> **Directions for this task**:
Quote the records below word for word, please, from the very first line through the one that contains "- H2O + 2-Acyl-sn-glycero-3-phosphoethanolamine tetradecanoyl", and nothing beyond it.

> **Dataset records**:
- H2O + phosphatidylethanolamine ditetradecanoyl <-> H+ + Myristic acid + 1-Acyl-sn-glycero-3-phosphoethanolamine tetradecanoyl in the cytosol. Phospholipase A2 (phosphatidylethanolamine, n-C14:0) (periplasm) (EC 3.1.1.4), encoded by peg.4969.
- H2O + 1,2-ditetradecanoyl-sn-glycerol 3-phosphate <-> H+ + Myristic acid + 2-tetradecanoyl-sn-glycerol 3-phosphate in the cytosol. Phospholipase A1 (phosphatidate, n-C14:0) (periplasm) (EC 3.1.1.32), encoded by peg.4969.
- H2O + phosphatidylethanolamine ditetradecanoyl <-> H+ + Myristic acid + 2-Acyl-sn-glycero-3-phosphoethanolamine tetradecanoyl in the cytosol. Phospholipase A1 (phosphatidylethanolamine, n-C14:0) (periplasm) (EC 3.1.1.32), encoded by peg.4969.
- H2O + 1-Acyl-sn-glycero-3-phosphoethanolamine tetradecanoyl <-> H+ + Glycerophosphoethanolamine + Myristic acid in the cytosol. Lysophospholipase L1 (2-acylglycerophosphoethanolamine, n-C14:0) (periplasm) (EC 3.1.1.5), encoded by peg.4973.
- H2O + 2-Acyl-sn-glycero-3-phosphoethanolamine tetradecanoyl <-> H+ + Glycerophosphoethanolamine + Myristic acid in the cytosol. Lysophospholipase L2 (2-acylglycerophosphoethanolamine, n-C14:0) (EC 3.1.1.5), encoded by peg.4973.
- H2O + 2-Acyl-sn-glycero-3-phosphoethanolamine dodecanoyl <-> H+ + Glycerophosphoethanolamine + ddca in the cytosol. Lysophospholipase L2 (2-acylglycerophosphoethanolamine, n-C12:0) (EC 3.1.1.5), encoded by peg.4973.
- H2O + Phosphatidylglycerol didodecanoyl <-> H+ + ddca + 1-Acyl-sn-glycero-3-phosphoglycerol dodecanoyl in the cytosol. Phospholipase A2 (phosphatidylglycerol, n-C12:0) (periplasm) (EC 3.1.1.4), encoded by peg.4969.
- H2O + 1,2-didodecanoyl-sn-glycerol 3-phosphate <-> H+ + ddca + 1-dodecanoyl-sn-glycerol 3-phosphate in the cytosol. Phospholipase A2 (phosphatidate, n-C12:0) (periplasm) (EC 3.1.1.4), encoded by peg.4969.
- H2O + Phosphatidylglycerol ditetradecanoyl <-> H+ + Myristic acid + 2-Acyl-sn-glycero-3-phosphoglycerol tetradecanoyl in the cytosol. Phospholipase A1 (phosphatidylglycerol, n-C14:0) (periplasm) (EC 3.1.1.32), encoded by peg.4969.
- H2O + 1-tetradecanoyl-sn-glycerol 3-phosphate <-> H+ + Glycerol-3-phosphate + Myristic acid in the cytosol. Lysophospholipase L1 (2-acylglycerophosphotidate, n-C14:0) (periplasm) (EC 3.1.1.5), encoded by peg.4973.
- Glycerol-3-phosphate + CDP-1,2-ditetradecanoylglycerol <-> CMP + Phosphatidylglycerophosphate ditetradecanoyl in the cytosol. Phosphatidylglycerol synthase (n-C14:0) (EC 2.7.8.5), encoded by (peg.2878) or (peg.2316).
- H2O + Phosphatidylglycerophosphate ditetradecanoyl <-> Phosphate + H+ + Phosphatidylglycerol ditetradecanoyl in the cytosol. phosphatidylglycerol phosphate phosphatase (n-C14:0) (EC 3.1.3.27), encoded by (peg.2206) or (peg.1295).
- H2O + 1-tetradec-7-enoyl-sn-glycerol 3-phosphate <-> H+ + Glycerol-3-phosphate + tetradecenoate in the cytosol. Lysophospholipase L1 (2-acylglycerophosphotidate, n-C14:1) (periplasm) (EC 3.1.1.5), encoded by peg.4973.
- H2O + 2-hexadec-9-enoyl-sn-glycerol 3-phosphate <-> H+ + Glycerol-3-phosphate + hexadecenoate in the cytosol. Lysophospholipase L2 (2-acylglycerophosphotidate, n-C16:1) (EC 3.1.1.5), encoded by peg.4973.
- Glycerol-3-phosphate + fa11coa <-> CoA + 1-isoheptadecanoyl-sn-glycerol 3-phosphate in the cytosol. isoheptadecanoyl-glycerol-3-phosphate O-acyltransferase (EC 2.3.1.15), encoded by (peg.381) or (peg.2023 and peg.4178).
- Glycerol-3-phosphate + Menaquinone 8 <-> Glycerone-phosphate + Menaquinol 8 in the cytosol. glycerol-3-phosphate dehydrogenase (menaquinone-8) (EC 1.1.99.5), encoded by (peg.4552) or (peg.3214 and peg.3215).
- H2O + Glycerone-phosphate <-> Phosphate + H+ + Glycerone in the cytosol. Glycerone phosphate phosphohydrolase (alkaline optimum) (EC 3.1.3.1), encoded by peg.1259.
- H+ + (CH3)3NO + Menaquinol 8 <-> H2O + (CH3)3N + Menaquinone 8 in the cytosol. Trimethylamine N-oxide reductase (menaquinol 8), encoded by (peg.2542 and peg.2543 and peg.2544 and peg.2545) or (peg.1816 and peg.1817 and peg.1818).
- H+ + (CH3)3NO + 2-Demethylmenaquinol 8 <-> H2O + (CH3)3N + 2-Demethylmenaquinone 8 in the cytosol. Trimethylamine N-oxide reductase (demethylmenaquinol 8), encoded by (peg.2542 and peg.2543 and peg.2544 and peg.2545) or (peg.1816 and peg.1817 and peg.1818).
- NADH + H+ + 2-Demethylmenaquinone 8 <-> NAD + 2-Demethylmenaquinol 8 in the cytosol. NADH dehydrogenase (demethylmenaquinone-8 & 0 protons) (EC 1.6.5.2, 1.6.5.3), encoded by peg.2043.
- DMSO + 2-Demethylmenaquinol 8 <-> H2O + Methyl sulfide + 2-Demethylmenaquinone 8 in the cytosol. Dimethyl sulfoxide reductase (Demethylmenaquinol 8), encoded by (peg.2542 and peg.2543 and peg.2544 and peg.2545) or (peg.1816 and peg.1817 and peg.1818).
- DMSO + Menaquinol 8 <-> H2O + Methyl sulfide + Menaquinone 8 in the cytosol. Dimethyl sulfoxide reductase (Menaquinol 8), encoded by (peg.2542 and peg.2543 and peg.2544 and peg.2545) or (peg.1816 and peg.1817 and peg.1818).
- Fumarate + Menaquinol 8 <-> Succinate + Menaquinone 8 in the cytosol. fumarate reductase (EC 1.3.99.1), encoded by peg.1595 and peg.1596 and peg.1597 and peg.1598 and peg.503 and peg.504 and peg.505 and peg.506.
- Succinate + Cystathionine <-> L-Cysteine + O-Succinyl-L-homoserine in the cytosol. O-Succinyl-L-homoserine succinate-lyase (adding cysteine) (EC 4.2.99.9), encoded by peg.280.
- H2O + Gly-Cys <-> Glycine + L-Cysteine in the cytosol. Gly-Cys aminopeptidase (EC 3.4.11.2), encoded by (peg.959) or (peg.3355) or (peg.3537) or (peg.720) or (peg.1701) or (peg.1701) or (peg.614) or (peg.1049) or (peg.1857).
- H2O + Gly-Phe <-> Glycine + L-Phenylalanine in the cytosol. Gly-Phe aminopeptidase (EC 3.4.11.2), encoded by (peg.959) or (peg.3355) or (peg.3537) or (peg.720) or (peg.1701) or (peg.1701) or (peg.614) or (peg.1049) or (peg.1857).
- H2O + gly-asp-L <-> Glycine + L-Aspartate in the cytosol. aminopeptidase (EC 3.4.13.18), encoded by (peg.959) or (peg.3355) or (peg.3537) or (peg.720) or (peg.1701) or (peg.1701) or (peg.614) or (peg.1049) or (peg.1857).
- H2O + gly-glu-L <-> L-Glutamate + Glycine in the cytosol. aminopeptidase, encoded by (peg.959) or (peg.3355) or (peg.3537) or (peg.720) or (peg.1701) or (peg.1701) or (peg.614) or (peg.1049) or (peg.1857).
- H2O + ala-L-glu-L <-> L-Glutamate + L-Alanine in the cytosol. aminopeptidase, encoded by (peg.959) or (peg.3355) or (peg.3537) or (peg.720) or (peg.1701) or (peg.1701) or (peg.614) or (peg.1049) or (peg.1857).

> **Exercise output**:
- H2O + phosphatidylethanolamine ditetradecanoyl <-> H+ + Myristic acid + 1-Acyl-sn-glycero-3-phosphoethanolamine tetradecanoyl in the cytosol. Phospholipase A2 (phosphatidylethanolamine, n-C14:0) (periplasm) (EC 3.1.1.4), encoded by peg.4969.
- H2O + 1,2-ditetradecanoyl-sn-glycerol 3-phosphate <-> H+ + Myristic acid + 2-tetradecanoyl-sn-glycerol 3-phosphate in the cytosol. Phospholipase A1 (phosphatidate, n-C14:0) (periplasm) (EC 3.1.1.32), encoded by peg.4969.
- H2O + phosphatidylethanolamine ditetradecanoyl <-> H+ + Myristic acid + 2-Acyl-sn-glycero-3-phosphoethanolamine tetradecanoyl in the cytosol. Phospholipase A1 (phosphatidylethanolamine, n-C14:0) (periplasm) (EC 3.1.1.32), encoded by peg.4969.
- H2O + 1-Acyl-sn-glycero-3-phosphoethanolamine tetradecanoyl <-> H+ + Glycerophosphoethanolamine + Myristic acid in the cytosol. Lysophospholipase L1 (2-acylglycerophosphoethanolamine, n-C14:0) (periplasm) (EC 3.1.1.5), encoded by peg.4973.
- H2O + 2-Acyl-sn-glycero-3-phosphoethanolamine tetradecanoyl <-> H+ + Glycerophosphoethanolamine + Myristic acid in the cytosol. Lysophospholipase L2 (2-acylglycerophosphoethanolamine, n-C14:0) (EC 3.1.1.5), encoded by peg.4973.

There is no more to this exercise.